Sulfur cycle - Nocardioides bizhenqiangii
KEGG pathway nbi01320
Organism: Nocardioides bizhenqiangii (Prokaryotes > Bacteria > Actinomycetota > Nocardioides)
Only part of this genome's gene assignments is listed here.
Class: Pathway map

Sulfur is one of the six most common chemical elements CHNOPS that constitute living organisms. This map shows a biogeochemical cycle of sulfur compounds and how different microorganisms are responsible for chemical transformations under different environments including atmospheric, hydrospheric and lithospheric environments. Details of chemical reactions and responsible enzymes are shown in map00920 for Sulfur metabolism. Here chemical transformations are represented by KEGG modules, including sulfur reduction from elemental sulfur to hydrogen sulfide by sulfur-reducing bacteria and archaea, sulfide oxidation from hydrogen sulfide to elemental sulfur by sulfur-oxidizing phototrophs, sulfur oxidataion from thiosulfate to sulfate by sulfur-oxidizing chemotrophs, dissimilatory sulfate reduction by sulfate-reducing bacteria and archaea, and assimilatory sulfate reduction by both prokaryotes and eukaryotes excluding animals.

## Assimilatory sulfate reduction, sulfate => H2S (module M00176, partly present)
Step 1: Sulfate => Adenylyl sulfate. ATP + Sulfate <=> Diphosphate + Adenylyl sulfate (R00529, EC 2.7.7.4). Catalysed by sulfate adenylyltransferase subunit 1: SHK19_18375; sulfate adenylyltransferase subunit 2: cysD (SHK19_18370).
Step 2: Adenylyl sulfate => 3'-Phosphoadenylyl sulfate. Reaction R00509. No gene of this genome is placed on this step.
Step 3: 3'-Phosphoadenylyl sulfate => Sulfite. Thioredoxin + 3'-Phosphoadenylyl sulfate <=> Thioredoxin disulfide + Sulfite + Adenosine 3',5'-bisphosphate (R02021, EC 1.8.4.8). Catalysed by phosphoadenosine phosphosulfate reductase: SHK19_10025.
Step 4: Sulfite => Hydrogen sulfide. Hydrogen sulfide + 6 Oxidized ferredoxin + 3 H2O <=> Sulfite + 6 Reduced ferredoxin + 6 H+ (R00859, EC 1.8.7.1). Catalysed by sulfite reductase (ferredoxin): SHK19_10035.
Pathway: Nicotinate and nicotinamide metabolism - Yersinia enterocolitica 2516-87
KEGG pathway yet00760
Organism: Yersinia enterocolitica 2516-87 (Prokaryotes > Bacteria > Enterobacteria > Yersinia)
Class: Metabolism > Metabolism of cofactors and vitamins

NAD biosynthesis, aspartate => quinolinate => NAD (module M00115, complete in this genome):
Step 1: L-Aspartate => Iminoaspartate. L-Aspartate + Oxygen <=> Iminoaspartate + Hydrogen peroxide (R00481, EC 1.4.3.16). Catalysed by L-aspartate oxidase: nadB (CH48_599).
Step 2: Iminoaspartate => Quinolinate. Quinolinate + 2 H2O + Orthophosphate <=> Iminoaspartate + Glycerone phosphate (R04292, EC 2.5.1.72). Catalysed by quinolinate synthase: nadA (CH48_2903).
Step 3: Quinolinate => Nicotinate D-ribonucleotide. Nicotinate D-ribonucleotide + Diphosphate + CO2 <=> Quinolinate + 5-Phospho-alpha-D-ribose 1-diphosphate (R03348, EC 2.4.2.19). Catalysed by nicotinate-nucleotide pyrophosphorylase (carboxylating): nadC (CH48_913).
Step 4: Nicotinate D-ribonucleotide <=> Deamino-NAD+. ATP + Nicotinate D-ribonucleotide <=> Diphosphate + Deamino-NAD+ (R03005, EC 2.7.7.1, 2.7.7.18). Catalysed by nicotinate-nucleotide adenylyltransferase: nadD (CH48_2815); HTH-type transcriptional regulator, transcriptional repressor of NAD biosynthesis genes: nadR (CH48_1019).
Step 5: Deamino-NAD+ => NAD+. ATP + Deamino-NAD+ + L-Glutamine + H2O <=> AMP + Diphosphate + NAD+ + L-Glutamate (R00257, EC 6.3.5.1). Catalysed by NAD+ synthase (glutamine-hydrolysing): nadE (CH48_573).

Further reactions:
Succinate semialdehyde => Succinate. Succinate semialdehyde + NAD+ + H2O <=> Succinate + NADH + H+ (R00713, EC 1.2.1.16). Catalysed by succinate-semialdehyde dehydrogenase / glutarate-semialdehyde dehydrogenase: CH48_2118.
Succinate semialdehyde => Succinate. Succinate semialdehyde + NADP+ + H2O <=> Succinate + NADPH + H+ (R00714, EC 1.2.1.16, 1.2.1.79). Catalysed by succinate-semialdehyde dehydrogenase / glutarate-semialdehyde dehydrogenase: CH48_2118.
Nicotinate D-ribonucleotide <=> Nicotinate. Nicotinate D-ribonucleotide + Diphosphate + ADP + Orthophosphate <=> Nicotinate + 5-Phospho-alpha-D-ribose 1-diphosphate + ATP + H2O + H+ (R01724, EC 6.3.4.21). Catalysed by nicotinate phosphoribosyltransferase: pncB (CH48_89).
Nicotinate D-ribonucleotide => Nicotinate D-ribonucleoside. Nicotinate D-ribonucleotide + H2O <=> Nicotinate D-ribonucleoside + Orthophosphate (R03346, EC 3.1.3.5). Catalysed by 5'-nucleotidase: CH48_2838; 5'/3'-nucleotidase: surE (CH48_2479); 5'-nucleotidase / UDP-sugar diphosphatase: ushA (CH48_2762).
Nicotinate D-ribonucleoside <=> Nicotinate. Nicotinate D-ribonucleoside + Orthophosphate <=> Nicotinate + alpha-D-Ribose 1-phosphate + H+ (R02295, EC 2.4.2.1). Catalysed by purine-nucleoside phosphorylase: deoD (CH48_1024).
Deamino-NAD+ => Nicotinate D-ribonucleotide. Deamino-NAD+ + H2O <=> AMP + Nicotinate D-ribonucleotide (R03004, EC 3.6.1.22, 3.6.1.9). Catalysed by NAD+ diphosphatase: CH48_2004; nucleoside triphosphate diphosphatase: CH48_861.
Nicotinamide => Nicotinate. Nicotinamide + H2O <=> Nicotinate + Ammonia (R01268, EC 3.5.1.19). Catalysed by nicotinamidase/pyrazinamidase: CH48_3951.
NAD+ => Nicotinamide D-ribonucleotide. NAD+ + H2O <=> AMP + Nicotinamide D-ribonucleotide (R00103, EC 3.6.1.22, 3.6.1.9). Catalysed by NAD+ diphosphatase: CH48_2004; nucleoside triphosphate diphosphatase: CH48_861.
Nicotinamide D-ribonucleotide <=> NAD+. ATP + Nicotinamide D-ribonucleotide <=> Diphosphate + NAD+ (R00137, EC 2.7.7.1, 2.7.7.18). Catalysed by nicotinate-nucleotide adenylyltransferase: nadD; HTH-type transcriptional regulator, transcriptional repressor of NAD biosynthesis genes: nadR.
NAD+ => NADP+. ATP + NAD+ <=> ADP + NADP+ (R00104, EC 2.7.1.23). Catalysed by NAD+ kinase: CH48_610.
NAD+ <=> NADP+. NADPH + NAD+ <=> NADP+ + NADH (R00112, EC 1.6.1.1). Catalysed by NAD(P) transhydrogenase: CH48_1812.
NAD+ => Nicotinamide. NAD+ + Histone N6-acetyl-L-lysine + H2O <=> Nicotinamide + Histone-L-lysine + O-Acetyl-ADP-ribose + H+ (R10633, EC 2.3.1.286). Catalysed by NAD-dependent protein deacetylase/lipoamidase: CH48_4117.
NAD+ => Nicotinamide. NAD+ + Protein N6-acetyl-L-lysine + H2O <=> Nicotinamide + Protein lysine + O-Acetyl-ADP-ribose + H+ (R10634, EC 2.3.1.286). Catalysed by NAD-dependent protein deacetylase/lipoamidase: CH48_4117.
NAD+ <=> NADP+. NADPH + NAD+ + H+ <=> NADP+ + NADH + H+ (R13176, EC 7.1.1.1). Catalysed by proton-translocating NAD(P)+ transhydrogenase subunit alpha: pntA (CH48_3743); proton-translocating NAD(P)+ transhydrogenase subunit beta: pntB (CH48_3744).
Nicotinamide D-ribonucleotide => Nicotinate D-ribonucleotide. Nicotinamide D-ribonucleotide + H2O <=> Nicotinate D-ribonucleotide + Ammonia (R02322, EC 3.5.1.42). Catalysed by nicotinamide-nucleotide amidase: ygaD (CH48_2537).
Nicotinamide D-ribonucleotide => Nicotinamide-beta-riboside. Nicotinamide D-ribonucleotide + H2O <=> Nicotinamide-beta-riboside + Orthophosphate (R02323, EC 3.1.3.5). Catalysed by 5'-nucleotidase: CH48_2838; 5'/3'-nucleotidase: surE; 5'-nucleotidase / UDP-sugar diphosphatase: ushA.
Nicotinamide-beta-riboside <=> Nicotinamide. Nicotinamide-beta-riboside + Orthophosphate <=> Nicotinamide + alpha-D-Ribose 1-phosphate (R02294, EC 2.4.2.1). Catalysed by purine-nucleoside phosphorylase: deoD.
Nicotinamide-beta-riboside => Nicotinamide D-ribonucleotide. ATP + Nicotinamide-beta-riboside <=> ADP + Nicotinamide D-ribonucleotide (R02324, EC 2.7.1.22). Catalysed by HTH-type transcriptional regulator, transcriptional repressor of NAD biosynthesis genes: nadR.

Modules complete in this genome:
NAD biosynthesis, aspartate => quinolinate => NAD (M00115)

WORK REQUEST: A word-for-word copy of the lines above from the one with "Nicotinate D-ribonucleotide =>" through the one with "NAD+ => Nicotinamide D-ribonucleotide.", inclusive, is the only output wanted.

FINAL ANSWER:
Nicotinate D-ribonucleotide => Nicotinate D-ribonucleoside. Nicotinate D-ribonucleotide + H2O <=> Nicotinate D-ribonucleoside + Orthophosphate (R03346, EC 3.1.3.5). Catalysed by 5'-nucleotidase: CH48_2838; 5'/3'-nucleotidase: surE (CH48_2479); 5'-nucleotidase / UDP-sugar diphosphatase: ushA (CH48_2762).
Nicotinate D-ribonucleoside <=> Nicotinate. Nicotinate D-ribonucleoside + Orthophosphate <=> Nicotinate + alpha-D-Ribose 1-phosphate + H+ (R02295, EC 2.4.2.1). Catalysed by purine-nucleoside phosphorylase: deoD (CH48_1024).
Deamino-NAD+ => Nicotinate D-ribonucleotide. Deamino-NAD+ + H2O <=> AMP + Nicotinate D-ribonucleotide (R03004, EC 3.6.1.22, 3.6.1.9). Catalysed by NAD+ diphosphatase: CH48_2004; nucleoside triphosphate diphosphatase: CH48_861.
Nicotinamide => Nicotinate. Nicotinamide + H2O <=> Nicotinate + Ammonia (R01268, EC 3.5.1.19). Catalysed by nicotinamidase/pyrazinamidase: CH48_3951.
NAD+ => Nicotinamide D-ribonucleotide. NAD+ + H2O <=> AMP + Nicotinamide D-ribonucleotide (R00103, EC 3.6.1.22, 3.6.1.9). Catalysed by NAD+ diphosphatase: CH48_2004; nucleoside triphosphate diphosphatase: CH48_861.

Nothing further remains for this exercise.